Ulkus kornea adalah hilangnya sebagian permukaan kornea akibatkematian
jaringan kornea (Arif mansjoer, DKK, 2000, hal 56)
Ulkus kornea merupakan hilangnya sebagian permukaan kornea akibat
kematian jaringan kornea (Ilyas, Sidarta, 2004)
Ulkus kornea merupakan nekrosa pada jaringan kornea akibat trauma (radang
dapat dipermukaan atau mmenyusup ke jaringan yang lebih dalam) (Barbarac, 1996)
B. Anatomi dan Fisiologi
Kornea merupakan membran pelindung dan ‘jendela’ yang dilalui berkas
cahaya menuju retina. Kornea meliputi seperenam dari permukaan anterior bola mata.
Kelengkungannya lebih besar dibandingkan permukaan mata lainnya. Perbatasan antara
kornea dan sklera disebut sebagai limbus (ditandai dengan adanya sulkus yang dangkal–
sulkus sklera).

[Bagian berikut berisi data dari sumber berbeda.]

[Glyoxylate cycle (module M00012, complete in this genome)]
1) Acetyl-CoA + Oxaloacetate <=> Citrate. Reaction R00351 (CIT1, QC764_404230, CIT3), as in step 1 of module M00009.
2) Citrate <=> cis-Aconitate. Reaction R01325 (ACO1), as in step 2 of module M00009.
3) cis-Aconitate <=> Isocitrate. Reaction R01900 (ACO1), as in step 2 of module M00009.
4) Isocitrate <=> Glyoxylate. Isocitrate <=> Succinate + Glyoxylate (R00479, EC 4.1.3.1). Catalysed by isocitrate/methylisocitrate lyase: ICL1 (QC764_212610), ICL2 (QC764_610010).
5) Acetyl-CoA + Glyoxylate <=> (S)-Malate. (S)-Malate + CoA <=> Acetyl-CoA + H2O + Glyoxylate (R00472, EC 2.3.3.9). Catalysed by malate synthase: ACU9 (QC764_119310).
6) (S)-Malate <=> Oxaloacetate. Reaction R00342 (MDH1, QC764_710620), as in step 10 of module M00009.

[Lycopene biosynthesis, geranylgeranyl-PP => lycopene (module M00097, complete in this genome)]
1) Geranylgeranyl diphosphate <=> Prephytoene diphosphate. 2 Geranylgeranyl diphosphate <=> Diphosphate + Prephytoene diphosphate (R02065, EC 2.5.1.32). Catalysed by 15-cis-phytoene synthase / lycopene beta-cyclase: QC764_115240.
2) Prephytoene diphosphate <=> 15-cis-Phytoene. Prephytoene diphosphate <=> Diphosphate + 15-cis-Phytoene (R04218, EC 2.5.1.32). Catalysed by 15-cis-phytoene synthase / lycopene beta-cyclase: QC764_115240.
3) 15-cis-Phytoene <=> 15,9'-dicis-Phytofluene. Reaction R09653. No gene of this genome is placed on this step.
4) 15,9'-dicis-Phytofluene <=> 9,15,9'-tricis-zeta-Carotene. Reaction R09654. No gene of this genome is placed on this step.
5) 9,15,9'-tricis-zeta-Carotene <=> 9,9'-dicis-zeta-Carotene. Reaction R09655. No gene of this genome is placed on this step.
6) 9,9'-dicis-zeta-Carotene <=> 7,9,9'-tricis-Neurosporene. Reaction R09656. No gene of this genome is placed on this step.
7) 7,9,9'-tricis-Neurosporene <=> 7,9,7',9'-tetracis-Lycopene. Reaction R09658. No gene of this genome is placed on this step.
8) 7,9,7',9'-tetracis-Lycopene <=> Lycopene. Reaction R07512. No gene of this genome is placed on this step.
9) From the product of step 2: 15-cis-Phytoene <=> all-trans-Phytofluene. 15-cis-Phytoene + Acceptor <=> all-trans-Phytofluene + Reduced acceptor (R09692, EC 1.3.99.30). Catalysed by phytoene desaturase (3,4-didehydrolycopene-forming): AL1 (QC764_115010).
10) all-trans-Phytofluene <=> all-trans-zeta-Carotene. all-trans-Phytofluene + Acceptor <=> all-trans-zeta-Carotene + Reduced acceptor (R04787, EC 1.3.99.30). Catalysed by phytoene desaturase (3,4-didehydrolycopene-forming): AL1.
Biotin biosynthesis, pimeloyl-ACP/CoA => biotin (module M00123, complete in this genome)
1) Pimeloyl-[acyl-carrier protein] <=> 8-Amino-7-oxononanoate. Pimeloyl-[acyl-carrier protein] + L-Alanine <=> 8-Amino-7-oxononanoate + Acyl-carrier protein + CO2 (R10124, EC 2.3.1.47). Catalysed by 8-amino-7-oxononanoate synthase: Noc_2100.
2) New starting compound: Pimeloyl-CoA <=> 8-Amino-7-oxononanoate. Pimeloyl-CoA + L-Alanine <=> 8-Amino-7-oxononanoate + CoA + CO2 (R03210, EC 2.3.1.47). Catalysed by 8-amino-7-oxononanoate synthase: Noc_2100.
3) 8-Amino-7-oxononanoate <=> 7,8-Diaminononanoate. S-Adenosyl-L-methionine + 8-Amino-7-oxononanoate <=> S-Adenosyl-4-methylthio-2-oxobutanoate + 7,8-Diaminononanoate (R03231, EC 2.6.1.62). Catalysed by adenosylmethionine---8-amino-7-oxononanoate aminotransferase: Noc_0122.
4) 7,8-Diaminononanoate <=> Dethiobiotin. ATP + 7,8-Diaminononanoate + CO2 <=> ADP + Orthophosphate + Dethiobiotin (R03182, EC 6.3.3.3). Catalysed by dethiobiotin synthetase: Noc_2097.
5) Dethiobiotin <=> Biotin. Dethiobiotin + Sulfur donor + 2 S-Adenosyl-L-methionine + 2 e- + 2 H+ <=> Biotin + 2 L-Methionine + 2 5'-Deoxyadenosine (R01078, EC 2.8.1.6). Catalysed by biotin synthase: Noc_2101.

GDP-D-Rha4N biosynthesis, Fru-6P => GDP-D-Rha4N (module M01006, complete in this genome)
1) D-Fructose 6-phosphate <=> D-Mannose 6-phosphate. D-Mannose 6-phosphate <=> D-Fructose 6-phosphate (R00772, EC 5.3.1.8). Catalysed by mannose-1-phosphate guanylyltransferase / mannose-6-phosphate isomerase: Noc_2483.
2) D-Mannose 6-phosphate <=> D-Mannose 1-phosphate (R01818, EC 5.4.2.8). Catalysed by phosphomannomutase / phosphoglucomutase: Noc_2994.
3) D-Mannose 1-phosphate <=> GDP-mannose. GTP + D-Mannose 1-phosphate <=> Diphosphate + GDP-mannose (R00885, EC 2.7.7.13). Catalysed by mannose-1-phosphate guanylyltransferase / mannose-6-phosphate isomerase: Noc_2483.
4) GDP-mannose <=> GDP-4-dehydro-6-deoxy-D-mannose. GDP-mannose <=> GDP-4-dehydro-6-deoxy-D-mannose + H2O (R00888, EC 4.2.1.47). Catalysed by GDPmannose 4,6-dehydratase: Noc_1523.
5) GDP-4-dehydro-6-deoxy-D-mannose <=> GDP-4-amino-4,6-dideoxy-alpha-D-mannose. GDP-4-amino-4,6-dideoxy-alpha-D-mannose + 2-Oxoglutarate <=> GDP-4-dehydro-6-deoxy-D-mannose + L-Glutamate (R10460, EC 2.6.1.102). Catalysed by perosamine synthetase: Noc_1960.

Adenine ribonucleotide biosynthesis, IMP => ADP,ATP (module M00049, complete in this genome)
1) IMP <=> N6-(1,2-Dicarboxyethyl)-AMP. GTP + IMP + L-Aspartate <=> GDP + Orthophosphate + N6-(1,2-Dicarboxyethyl)-AMP (R01135, EC 6.3.4.4). Catalysed by adenylosuccinate synthase: Noc_2585.
2) N6-(1,2-Dicarboxyethyl)-AMP <=> AMP. N6-(1,2-Dicarboxyethyl)-AMP <=> Fumarate + AMP (R01083, EC 4.3.2.2). Catalysed by adenylosuccinate lyase: Noc_2106.
3) AMP <=> ADP. ATP + AMP <=> 2 ADP (R00127, EC 2.7.4.3). Catalysed by adenylate kinase: Noc_2847.
4) ADP <=> ATP. ATP + NDP <=> ADP + Nucleoside triphosphate (R00331, EC 2.7.4.6). Catalysed by nucleoside-diphosphate kinase: Noc_0899.
## Citrate cycle, first carbon oxidation, oxaloacetate => 2-oxoglutarate (module M00010, complete in this genome)
Step 1: Oxaloacetate + Acetyl-CoA => Citrate. Citrate + CoA <=> Acetyl-CoA + H2O + Oxaloacetate (R00351, EC 2.3.3.1). Catalysed by citrate synthase: gltA (YQ22_11920).
Step 2: Citrate => Isocitrate. Citrate <=> cis-Aconitate + H2O (R01325, EC 4.2.1.3). Catalysed by aconitate hydratase 2 / 2-methylisocitrate dehydratase: YQ22_13875; aconitate hydratase A / 2-methylisocitrate dehydratase: YQ22_13880. Then: Isocitrate <=> cis-Aconitate + H2O (R01900, EC 4.2.1.3). Catalysed by aconitate hydratase 2 / 2-methylisocitrate dehydratase: YQ22_13875; aconitate hydratase A / 2-methylisocitrate dehydratase: YQ22_13880. Alternatively: Citrate <=> Isocitrate (R01324, EC 4.2.1.3). Catalysed by aconitate hydratase 2 / 2-methylisocitrate dehydratase: YQ22_13875; aconitate hydratase A / 2-methylisocitrate dehydratase: YQ22_13880.
Step 3: Isocitrate => 2-Oxoglutarate. Isocitrate + NADP+ <=> Oxalosuccinate + NADPH + H+ (R01899, EC 1.1.1.42). Catalysed by isocitrate dehydrogenase: YQ22_00070. Then: Oxalosuccinate <=> 2-Oxoglutarate + CO2 (R00268, EC 1.1.1.42). Catalysed by isocitrate dehydrogenase: YQ22_00070. Alternatively: Isocitrate + NADP+ <=> 2-Oxoglutarate + CO2 + NADPH + H+ (R00267, EC 1.1.1.42). Catalysed by isocitrate dehydrogenase: YQ22_00070.

## Isoleucine biosynthesis, pyruvate => 2-oxobutanoate (module M00535, complete in this genome)
Step 1: Pyruvate => (R)-2-Methylmalate. Acetyl-CoA + Pyruvate + H2O <=> (R)-2-Methylmalate + CoA (R07399, EC 2.3.3.21). Catalysed by (R)-citramalate synthase: YQ22_15945.
Step 2: (R)-2-Methylmalate => 2-Methylmaleate. (R)-2-Methylmalate <=> 2-Methylmaleate + H2O (R03896, EC 4.2.1.35). Catalysed by 3-isopropylmalate/(R)-2-methylmalate dehydratase large subunit: YQ22_15955; 3-isopropylmalate/(R)-2-methylmalate dehydratase small subunit: YQ22_15950.
Step 3: 2-Methylmaleate => D-erythro-3-Methylmalate. 2-Methylmaleate + H2O <=> D-erythro-3-Methylmalate (R03898, EC 4.2.1.35). Catalysed by 3-isopropylmalate/(R)-2-methylmalate dehydratase large subunit: YQ22_15955; 3-isopropylmalate/(R)-2-methylmalate dehydratase small subunit: YQ22_15950.
Step 4: D-erythro-3-Methylmalate => 2-Oxobutanoate. 2-Oxobutanoate + CO2 + NADH + H+ <=> D-erythro-3-Methylmalate + NAD+ (R00994, EC 1.1.1.85). Catalysed by 3-isopropylmalate dehydrogenase: YQ22_15935, YQ22_18445.

## Ornithine biosynthesis, glutamate => ornithine (module M00028, partly present)
Step 1: L-Glutamate => N-Acetyl-L-glutamate. Reaction R00259. No gene of this genome is placed on this step.
Step 2: N-Acetyl-L-glutamate => N-Acetyl-L-glutamate 5-phosphate. ATP + N-Acetyl-L-glutamate <=> ADP + N-Acetyl-L-glutamate 5-phosphate (R02649, EC 2.7.2.8). Catalysed by acetylglutamate kinase: YQ22_05890.
Step 3: N-Acetyl-L-glutamate 5-phosphate => N-Acetyl-L-glutamate 5-semialdehyde. N-Acetyl-L-glutamate 5-semialdehyde + Orthophosphate + NADP+ <=> N-Acetyl-L-glutamate 5-phosphate + NADPH + H+ (R03443, EC 1.2.1.38). Catalysed by N-acetyl-gamma-glutamyl-phosphate reductase: YQ22_05855.
Step 4: N-Acetyl-L-glutamate 5-semialdehyde => N-Acetylornithine. N-Acetylornithine + 2-Oxoglutarate <=> N-Acetyl-L-glutamate 5-semialdehyde + L-Glutamate (R02283, EC 2.6.1.11). Catalysed by acetylornithine/N-succinyldiaminopimelate aminotransferase: YQ22_05865, YQ22_14395.
Step 5: N-Acetylornithine => L-Ornithine. N-Acetylornithine + H2O <=> Acetate + L-Ornithine (R00669, EC 3.5.1.16). Catalysed by acetylornithine deacetylase: YQ22_05895.

## Leucine biosynthesis, 2-oxoisovalerate => 2-oxoisocaproate (module M00432, partly present)
Step 1: 3-Methyl-2-oxobutanoic acid + Acetyl-CoA => alpha-Isopropylmalate. Reaction R01213. No gene of this genome is placed on this step.
Step 2: alpha-Isopropylmalate => (2R,3S)-3-Isopropylmalate. alpha-Isopropylmalate <=> 2-Isopropylmaleate + H2O (R03968, EC 4.2.1.33). Catalysed by 3-isopropylmalate/(R)-2-methylmalate dehydratase large subunit: YQ22_15955; 3-isopropylmalate/(R)-2-methylmalate dehydratase small subunit: YQ22_15950. Then: (2R,3S)-3-Isopropylmalate <=> 2-Isopropylmaleate + H2O (R04001, EC 4.2.1.33). Catalysed by 3-isopropylmalate/(R)-2-methylmalate dehydratase large subunit: YQ22_15955; 3-isopropylmalate/(R)-2-methylmalate dehydratase small subunit: YQ22_15950.
Step 3: (2R,3S)-3-Isopropylmalate => 4-Methyl-2-oxopentanoate. (2R,3S)-3-Isopropylmalate + NAD+ <=> (2S)-2-Isopropyl-3-oxosuccinate + NADH + H+ (R04426, EC 1.1.1.85). Catalysed by 3-isopropylmalate dehydrogenase: YQ22_15935, YQ22_18445. Then: 4-Methyl-2-oxopentanoate + CO2 <=> (2S)-2-Isopropyl-3-oxosuccinate (R01652). Non-enzymatic.

## Further reactions
L-Aspartate => 4-Phospho-L-aspartate. ATP + L-Aspartate <=> ADP + 4-Phospho-L-aspartate (R00480, EC 2.7.2.4). Catalysed by aspartate kinase: YQ22_10070.
4-Phospho-L-aspartate => L-Aspartate 4-semialdehyde. L-Aspartate 4-semialdehyde + Orthophosphate + NADP+ <=> 4-Phospho-L-aspartate + NADPH + H+ (R02291, EC 1.2.1.11). Catalysed by aspartate-semialdehyde dehydrogenase: YQ22_07560.
Links 2-Oxoglutarate + L-Phenylalanine and L-Glutamate + Phenylpyruvate. L-Phenylalanine + 2-Oxoglutarate <=> Phenylpyruvate + L-Glutamate (R00694, EC 2.6.1.1). Catalysed by aspartate aminotransferase: YQ22_03515, YQ22_03830.
Links 2-Oxoglutarate + L-Tyrosine and L-Glutamate + 3-(4-Hydroxyphenyl)pyruvate. L-Tyrosine + 2-Oxoglutarate <=> 3-(4-Hydroxyphenyl)pyruvate + L-Glutamate (R00734, EC 2.6.1.1). Catalysed by aspartate aminotransferase: YQ22_03515, YQ22_03830.
2-Oxoglutarate => Succinyl-CoA. 2-Oxoglutarate + CoA + NAD+ <=> Succinyl-CoA + CO2 + NADH + H+ (R08549, EC 1.2.1.105). Catalysed by 2-oxoglutarate dehydrogenase E1 component: YQ22_10855; dihydrolipoyl dehydrogenase: YQ22_02710, YQ22_15735; 2-oxoglutarate dehydrogenase E2 component (dihydrolipoamide succinyltransferase): YQ22_03020, YQ22_10860.
2-Oxoadipate => Glutaryl-CoA. 2-Oxoadipate + CoA + NAD+ <=> Glutaryl-CoA + CO2 + NADH + H+ (R01933, EC 1.2.1.-). Catalysed by dihydrolipoyl dehydrogenase: YQ22_02710, YQ22_15735; 2-oxoglutarate dehydrogenase E2 component (dihydrolipoamide succinyltransferase): YQ22_03020, YQ22_10860.
Pyruvate => Acetyl-CoA. Pyruvate + CoA + NAD+ <=> Acetyl-CoA + CO2 + NADH + H+ (R00209, EC 1.2.1.104). Catalysed by pyruvate dehydrogenase E1 component subunit alpha: YQ22_04475; pyruvate dehydrogenase E1 component subunit beta: YQ22_04365; dihydrolipoyl dehydrogenase: YQ22_02710, YQ22_15735; pyruvate dehydrogenase E2 component (dihydrolipoyllysine-residue acetyltransferase): YQ22_04470.
3-Methyl-2-oxobutanoic acid => 2-Methylpropanoyl-CoA. 3-Methyl-2-oxobutanoic acid + CoA + NAD+ <=> 2-Methylpropanoyl-CoA + CO2 + NADH + H+ (R01210, EC 1.2.1.25). Catalysed by dihydrolipoyl dehydrogenase: YQ22_02710, YQ22_15735; 2-oxoisovalerate dehydrogenase E1 component: YQ22_18220.
2-Oxobutanoate <=> (S)-2-Aminobutanoate. (S)-2-Aminobutanoate + 2-Oxoglutarate <=> 2-Oxobutanoate + L-Glutamate (R10991, EC 2.6.1.42). Catalysed by branched-chain amino acid aminotransferase: YQ22_13175.
(S)-3-Methyl-2-oxopentanoic acid => (S)-2-Methylbutanoyl-CoA. (S)-3-Methyl-2-oxopentanoic acid + CoA + NAD+ <=> (S)-2-Methylbutanoyl-CoA + CO2 + NADH + H+ (R03171, EC 1.2.1.25). Catalysed by dihydrolipoyl dehydrogenase: YQ22_02710, YQ22_15735; 2-oxoisovalerate dehydrogenase E1 component: YQ22_18220.
Oxaloacetate <=> L-Aspartate. L-Aspartate + 2-Oxoglutarate <=> Oxaloacetate + L-Glutamate (R00355, EC 2.6.1.1). Catalysed by aspartate aminotransferase: YQ22_03515, YQ22_03830.
alpha-Isopropylmalate => (2R,3S)-3-Isopropylmalate. (2R,3S)-3-Isopropylmalate <=> alpha-Isopropylmalate (R10170, EC 4.2.1.33). Catalysed by 3-isopropylmalate/(R)-2-methylmalate dehydratase large subunit: YQ22_15955; 3-isopropylmalate/(R)-2-methylmalate dehydratase small subunit: YQ22_15950.
(2R,3S)-3-Isopropylmalate => 4-Methyl-2-oxopentanoate. (2R,3S)-3-Isopropylmalate + NAD+ <=> 4-Methyl-2-oxopentanoate + CO2 + NADH + H+ (R10052, EC 1.1.1.85). Catalysed by 3-isopropylmalate dehydrogenase: YQ22_15935, YQ22_18445.
4-Methyl-2-oxopentanoate <=> L-Leucine. L-Leucine + 2-Oxoglutarate <=> 4-Methyl-2-oxopentanoate + L-Glutamate (R01090, EC 2.6.1.42). Catalysed by branched-chain amino acid aminotransferase: YQ22_13175.
4-Methyl-2-oxopentanoate => 3-Methylbutanoyl-CoA. 4-Methyl-2-oxopentanoate + CoA + NAD+ <=> 3-Methylbutanoyl-CoA + CO2 + NADH + H+ (R01651, EC 1.2.1.25). Catalysed by dihydrolipoyl dehydrogenase: YQ22_02710, YQ22_15735; 2-oxoisovalerate dehydrogenase E1 component: YQ22_18220.
2-(2'-Methylthio)ethylmalic acid <=> 3-(2'-Methylthio)ethylmalic acid (R08620, EC 4.2.1.170). Catalysed by 3-isopropylmalate/(R)-2-methylmalate dehydratase large subunit: YQ22_15955.
Links 2-Oxo-5-methylthiopentanoic acid and Homomethionine. 2-Oxo-5-methylthiopentanoic acid + L-Amino acid <=> Homomethionine + 2-Oxo acid (R08622, EC 2.6.1.-). Catalysed by branched-chain amino acid aminotransferase: YQ22_13175.
2-(3'-Methylthio)propylmalic acid <=> 3-(3'-Methylthio)propylmalic acid (R08624, EC 4.2.1.170). Catalysed by 3-isopropylmalate/(R)-2-methylmalate dehydratase large subunit: YQ22_15955.
Links 2-Oxo-6-methylthiohexanoic acid and Dihomomethionine. 2-Oxo-6-methylthiohexanoic acid + L-Amino acid <=> Dihomomethionine + 2-Oxo acid (R08626, EC 2.6.1.-). Catalysed by branched-chain amino acid aminotransferase: YQ22_13175.
2-(4'-Methylthio)butylmalic acid <=> 3-(4'-Methylthio)butylmalic acid (R08628, EC 4.2.1.170). Catalysed by 3-isopropylmalate/(R)-2-methylmalate dehydratase large subunit: YQ22_15955.
2-(5'-Methylthio)pentylmalic acid <=> 3-(5'-Methylthio)pentylmalic acid (R08634, EC 4.2.1.170). Catalysed by 3-isopropylmalate/(R)-2-methylmalate dehydratase large subunit: YQ22_15955.
2-(6'-Methylthio)hexylmalic acid <=> 3-(6'-Methylthio)hexylmalic acid (R08641, EC 4.2.1.170). Catalysed by 3-isopropylmalate/(R)-2-methylmalate dehydratase large subunit: YQ22_15955.
2-(7'-Methylthio)heptylmalic acid <=> 3-(7'-Methylthio)heptylmalic acid (R08645, EC 4.2.1.170). Catalysed by 3-isopropylmalate/(R)-2-methylmalate dehydratase large subunit: YQ22_15955.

Kornea terdiri dari 3 lapisan yaitu epitel, substansi propria atau stroma dan
endotel. Diantara epitel dan stroma terdapat lapisan atau membran Bowman dan diantara
stroma dan endotel terdapat membran descemet.
Kornea adalah jaringan transparan, yang ukurannya sebanding dengan kristal
sebuah jam tangan kecil. Kornea ini disisipkan ke sklera di limbus, lengkung melingkar
pada persambungan ini disebut sulkus skelaris. Kornea dewasa rata-rata mempunyai tebal
0,54 mm di tengah, sekitar 0,65 di tepi, dan diameternya sekitar 11,5 mm dari anterior ke
posterior, kornea mempunyai lima lapisan yang berbeda-beda: lapisan epitel (yang
bersambung dengan epitel konjungtiva bulbaris), lapisan Bowman, stroma, membran
Descement, dan lapisan endotel. Batas antara sclera dan kornea disebut limbus kornea.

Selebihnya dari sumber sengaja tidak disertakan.